* Entries shown
UGT1A9 (Homo sapiens): relations recorded in KEGG
The pairs below are inferred automatically from reactions and complexes. Any citations are for those, not for the pair itself.

UGT1A9 catalyses a step that follows the step catalysed by ENTPD3; EXTL3; GBGT1; GCNT3; GCNT4; PLOD3; PNPT1.
UGT1A9 catalyses a step that precedes the step catalysed by AK3; ENTPD3; ENTPD5; EXTL3; GBGT1; GCNT3; GCNT4; PLOD3; PNPT1.
# IgE - Ig lambda 3 immunoglobulin complex, constant regions
Organism: Homo sapiens
Complex Portal accession: CPX-6972
Also called: IgA antibody complex
Assembly: Heterotetramer

Membrane-bound or secreted glycoprotein produced by B lymphocytes. In the recognition phase of humoral immunity, the membrane-bound immunoglobulins serve as receptors which, upon binding of a specific antigen, trigger the clonal expansion and differentiation of B lymphocytes into immunoglobulin-secreting plasma cells. Secreted immunoglobulins (also known as antibodies) mediate the effector phase of humoral immunity, which results in the elimination of bound antigens. IgE is associated with hypersensitivity, allergies and a response to parasitic worms. Binds with extremely high affinity to FcERI/MS4A2 (Q01362) which is expressed on mast cells, basophils, Langerhans cells and eosinophils, up-regulating the FceR on these cells.

Properties: Immunoglobulins consist of two heavy (H) and two light (L) chain subunits. All subunits both contain extracellular constant and variable domains; the variable domains are omitted from this entry as they are unique to each B cell. The antigen binding site is formed by three regions of sequence variability (the complementarity determining regions, or CDRs) of one heavy chain pairing with the three CDRs of its associated light chain. The variable domains are assembled by a process called V-(D)-J rearrangement and can then be subjected to somatic hypermutations which, after exposure to antigen and selection, allow affinity maturation for a particular antigen. Thus, each immunoglobulin has two antigen binding sites with remarkable affinity for a specific antigen.

Gene Ontology: plasma membrane (GO:0005886); adaptive immune response (GO:0002250); antigen binding (GO:0003823); immunoglobulin receptor binding (GO:0034987); B cell receptor signaling pathway (GO:0050853); extracellular space (GO:0005615); IgE immunoglobulin complex (GO:0071742)

Components:
IGHE (Immunoglobulin heavy constant epsilon, UniProt P01854), 2 copies
IGLC3 (Immunoglobulin lambda constant 3, UniProt P0DOY3), 2 copies

Reactome: R-HSA-1591211
Evidence: biological system reconstruction evidence based on inference from background scientific knowledge used in manual assertion (ECO:0005547)
References: PMID 20176268
Phosphatidylcholine Biosynthesis PC(11D3/13D5) (SMP0030243, PW031125)

Organism: Homo sapiens
Category: Metabolite Pathway / Metabolic

Summary:
Phosphatidylcholines (PC) are a class of phospholipids that incorporate a phosphocholine headgroup into a diacylglycerol backbone. They are the most abundant phospholipid in eukaryotic cell membranes and has both structural and signalling roles. In eukaryotes, there exist two phosphatidylcholine biosynthesis pathways: the Kennedy pathway and the methylation pathway. The Kennedy pathway begins with the direct phosphorylation of free choline into phosphocholine followed by conversion into CDP-choline and subsequently phosphatidylcholine. It is the major synthesis route in animals. The methylation pathway involves the 3 successive methylations of phosphatidylethanolamine to form phosphatidylcholine. The first reaction of the Kennedy pathway involves the cytosol-localized enzyme choline/ethanolamine kinase catalyzing the conversion of choline into phosphocholine. Second, choline-phosphate cytidylyltransferase, localized to the endoplasmic reticulum membrane, catalyzes the conversion of phosphocholine to CDP-choline. Last, choline/ethanolaminephosphotransferase catalyzes phosphatidylcholine biosynthesis from CDP-choline. It requires either magnesium or manganese ions as cofactors. A parallel Kennedy pathway forms phosphatidylethanolamine from ethanolamine - the only difference being a different enzyme, ethanolamine-phosphate cytidylyltransferase, catalyzing the second step. Phosphatidylethanolamine is also synthesized from phosphatidylserine in the mitochondrial membrane by phosphatidylserine decarboxylase. Phosphatidylethanolamine funnels into the methylation pathway in which phosphatidylethanolamine N-methyltransferase (PEMT) then catalyzes three sequential N-methylation steps to convert phosphatidylethanolamine to phosphatidylcholine. PEMT uses S-adenosyl-L-methionine as a methyl donor.

Steps:
1. Ethanolamine + Adenosine triphosphate => Adenosine diphosphate + Hydrogen Ion + O-Phosphoethanolamine; catalysed by Choline kinase alpha (CHKA); EC 2.7.1.82
2. Cytidine triphosphate + O-Phosphoethanolamine => CDP-Ethanolamine + Pyrophosphate; catalysed by Ethanolamine-phosphate cytidylyltransferase (PCYT2); EC 2.7.7.14
3. CDP-Ethanolamine + DG(11D3/13D5/0:0) => Cytidine monophosphate + PE(11D3/13D5); catalysed by Choline/ethanolaminephosphotransferase 1 (CEPT1)
4. PE(11D3/13D5) + S-Adenosylmethionine => S-Adenosylhomocysteine + PE-NMe(11D3/13D5); catalysed by Phosphatidylethanolamine N-methyltransferase (PEMT)
5. PE-NMe(11D3/13D5) + S-Adenosylmethionine => S-Adenosylhomocysteine + PE-NMe2(11D3/13D5); catalysed by Phosphatidylethanolamine N-methyltransferase (PEMT); EC 2.1.1.71
6. PE-NMe2(11D3/13D5) + S-Adenosylmethionine => S-Adenosylhomocysteine + PC(11D3/13D5); catalysed by Phosphatidylethanolamine N-methyltransferase (PEMT); EC 2.1.1.71
7. Choline + Adenosine triphosphate => Adenosine diphosphate + Phosphorylcholine; catalysed by Choline kinase alpha (CHKA)
8. Cytidine triphosphate + Phosphorylcholine => CDP-Choline + Pyrophosphate; catalysed by Choline-phosphate cytidylyltransferase A (PCYT1A); EC 2.7.7.15
9. DG(11D3/13D5/0:0) + CDP-Choline => Cytidine monophosphate + PC(11D3/13D5) + Hydrogen Ion; catalysed by Choline/ethanolaminephosphotransferase 1 (CEPT1)
10. PS(11D3/13D5) => PE(11D3/13D5) + Carbon dioxide; catalysed by Phosphatidylserine decarboxylase proenzyme (PISD)

Proteins:
Phosphatidylethanolamine N-methyltransferase (PEMT, Q9UBM1); Phosphatidylserine decarboxylase proenzyme (PISD, Q9UG56); Ethanolamine-phosphate cytidylyltransferase (PCYT2, Q99447); Choline/ethanolaminephosphotransferase 1 (CEPT1, Q9Y6K0); Choline kinase alpha (CHKA, P35790); Choline-phosphate cytidylyltransferase A (PCYT1A, P49585)

Metabolites:
Adenosine diphosphate; Adenosine triphosphate; CDP-Choline; CDP-Ethanolamine; Carbon dioxide; Choline; Cytidine monophosphate; Cytidine triphosphate; DG(11D3/13D5/0:0); Ethanolamine; Hydrogen Ion; O-Phosphoethanolamine; PC(11D3/13D5); PE(11D3/13D5); PE-NMe(11D3/13D5); PE-NMe2(11D3/13D5); PS(11D3/13D5); Phosphorylcholine; Pyrophosphate; S-Adenosylhomocysteine; S-Adenosylmethionine

References:
PMID 19915674, PMID 22791820, PMID 10893425, PMID 24387990, PMID 24387991, PMID 7918629, PMID 9083101, PMID 14702039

* What is needed
Restate the records above verbatim up to and including the line containing "Membrane-bound or secreted".

* Exercise output
UGT1A9 (Homo sapiens): relations recorded in KEGG
The pairs below are inferred automatically from reactions and complexes. Any citations are for those, not for the pair itself.

UGT1A9 catalyses a step that follows the step catalysed by ENTPD3; EXTL3; GBGT1; GCNT3; GCNT4; PLOD3; PNPT1.
UGT1A9 catalyses a step that precedes the step catalysed by AK3; ENTPD3; ENTPD5; EXTL3; GBGT1; GCNT3; GCNT4; PLOD3; PNPT1.
# IgE - Ig lambda 3 immunoglobulin complex, constant regions
Organism: Homo sapiens
Complex Portal accession: CPX-6972
Also called: IgA antibody complex
Assembly: Heterotetramer

Membrane-bound or secreted glycoprotein produced by B lymphocytes. In the recognition phase of humoral immunity, the membrane-bound immunoglobulins serve as receptors which, upon binding of a specific antigen, trigger the clonal expansion and differentiation of B lymphocytes into immunoglobulin-secreting plasma cells. Secreted immunoglobulins (also known as antibodies) mediate the effector phase of humoral immunity, which results in the elimination of bound antigens. IgE is associated with hypersensitivity, allergies and a response to parasitic worms. Binds with extremely high affinity to FcERI/MS4A2 (Q01362) which is expressed on mast cells, basophils, Langerhans cells and eosinophils, up-regulating the FceR on these cells.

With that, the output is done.